SGLT-2 inhibitors are developed to lower blood sugar and treat type 2 diabetes mellitus (DM) by inhibiting Sodium glucose co-transporter-2 in proximal renal tubule, releasing glucose into the urine and preventing reabsorption. However, SGLT-2 inhibitors are known to have an effect on lowering cardiovascular events in addition to lowering blood sugar. In three large-scale, multicenter, randomized trials to evaluate the effects of SGLT-2 in type 2 diabetic patients, the combined outcome consisting of cardiac death or readmission due to heart failure was significantly lowered compared to the placebo group. In particular, DECLARE-TIMI 58 trial confirmed that this effect was consistent regardless of the history of atherosclerotic cardiovascular disease or heart failure.8 In addition, DAPA-CKD trial showed that SGLT-2 inhibitor significantly reduced the composite outcome consisting of cardiovascular death or readmission due to heart failure as well as the kidney-related outcome compared to the placebo group in patients with chronic kidney disease regardless of type 2 DM. Similarly, EMPEROR-Reduced and DAPA-HF trials consistently demonstrated that SGLT-2 inhibitor was associated with significantly lower risk of a composite of cardiovascular death or worsening heart failure in patients with heart failure with reduced ejection fraction. Therefore, the current guideline recommended the use of SGLT-2 inhibitor in patients with heart failure with reduced ejection fraction, with a conjunction of goal-directed medical therapy. Nevertheless, the mechanism that can explain this has been extensively investigated, but it is not clear yet. Several potential hypotheses have been proposed as mechanisms such as increased natriuresis, decreased blood pressure, decreased inflammation, and decreased reactive oxidative stress. In this regard, it is anticipated that the use of SGLT-2 inhibitors will benefit even in patients with AMI and high risk of heart failure in both acute and chronic phases.
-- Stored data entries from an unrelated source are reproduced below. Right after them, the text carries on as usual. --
Inorganic Ion Transport and Metabolism in Streptococcus gallolyticus subsp. gallolyticus ATCC 43143
Subsystem of KBase model GCF_000270145.1, a genome-scale metabolic model of Streptococcus gallolyticus subsp. gallolyticus ATCC 43143. It holds 7 reactions and 15 genes.
The model file names no subsystems; reactions are grouped by the subsystem or pathway that their identifiers have in BiGG, VMH, KEGG or MetaCyc.

1. Cadmium-translocating P-type ATPase (rxn05516_c0), EC 3.6.3.3, 3.6.3.46, 3.A.3.-.-
   H2O [cytosol] + ATP [cytosol] + Cd2+ [cytosol] -> ADP [cytosol] + Phosphate [cytosol] + H+ [cytosol] + Cd2+ [extracellular space]
   Genes: SGGB_RS02295 and SGGB_RS10295 and SGGB_RS03385

2. iron (II) transport via ABC system (rxn05555_c0)
   H2O [cytosol] + ATP [cytosol] + Fe2+ [extracellular space] -> ADP [cytosol] + Phosphate [cytosol] + H+ [cytosol] + Fe2+ [cytosol]
   Genes: SGGB_RS03255

3. phosphate-transporting ATPase (rxn05145_c0), EC 3.6.3.27, 3.A.1.7.-, 7.3.2.1
   H2O [cytosol] + ATP [cytosol] + Phosphate [extracellular space] <-> ADP [cytosol] + 2 Phosphate [cytosol] + H+ [cytosol]
   Genes: SGGB_RS05930 and SGGB_RS05920 and SGGB_RS09930 and SGGB_RS09935 and SGGB_RS05925 and SGGB_RS09920 and SGGB_RS09925 and SGGB_RS05915

4. zinc transport via ABC system (rxn05150_c0), EC 3.A.1.15.-, 7.2.2.s
   H2O [cytosol] + ATP [cytosol] + Zn2+ [extracellular space] -> ADP [cytosol] + Phosphate [cytosol] + Zn2+ [cytosol] + H+ [cytosol]
   Genes: SGGB_RS00600 and SGGB_RS10485 and SGGB_RS00595

5. ATP phosphohydrolase (ferric-ion-transporting) (rxn05195_c0), EC 3.6.3.30, 7.2.2.e
   H2O [cytosol] + ATP [cytosol] + fe3 [extracellular space] -> ADP [cytosol] + Phosphate [cytosol] + H+ [cytosol] + fe3 [cytosol]

6. Mercury (Hg+2) ABC transporter (rxn10343_c0)
   H2O [cytosol] + ATP [cytosol] + Hg2+ [cytosol] -> ADP [cytosol] + Phosphate [cytosol] + H+ [cytosol] + Hg2+ [extracellular space]
   Genes: SGGB_RS02295 and SGGB_RS10295 and SGGB_RS03385

7. Hydrogen sulfide oxidation (rxn08688_c0)
   Sulfate + H+ -> 2 O2 + H2S  (cytosol)

Genes: SGGB_RS02295, SGGB_RS10295, SGGB_RS03385, SGGB_RS03255, SGGB_RS05930, SGGB_RS05920, SGGB_RS09930, SGGB_RS09935, SGGB_RS05925, SGGB_RS09920, SGGB_RS09925, SGGB_RS05915, SGGB_RS00600, SGGB_RS10485, SGGB_RS00595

Therefore, we aimed to identify whether SGLT-2 inhibitor administration before and after coronary intervention is effective in reducing the size of infarction and myocardial remodeling in patients with AMI and high risk of heart failure, and its mechanism. For this reason, we compared CMR parameters and clinical outcomes between the SGLT-2 inhibitor group and the control group to confirm the efficacy and safety of SGLT-2 inhibitors.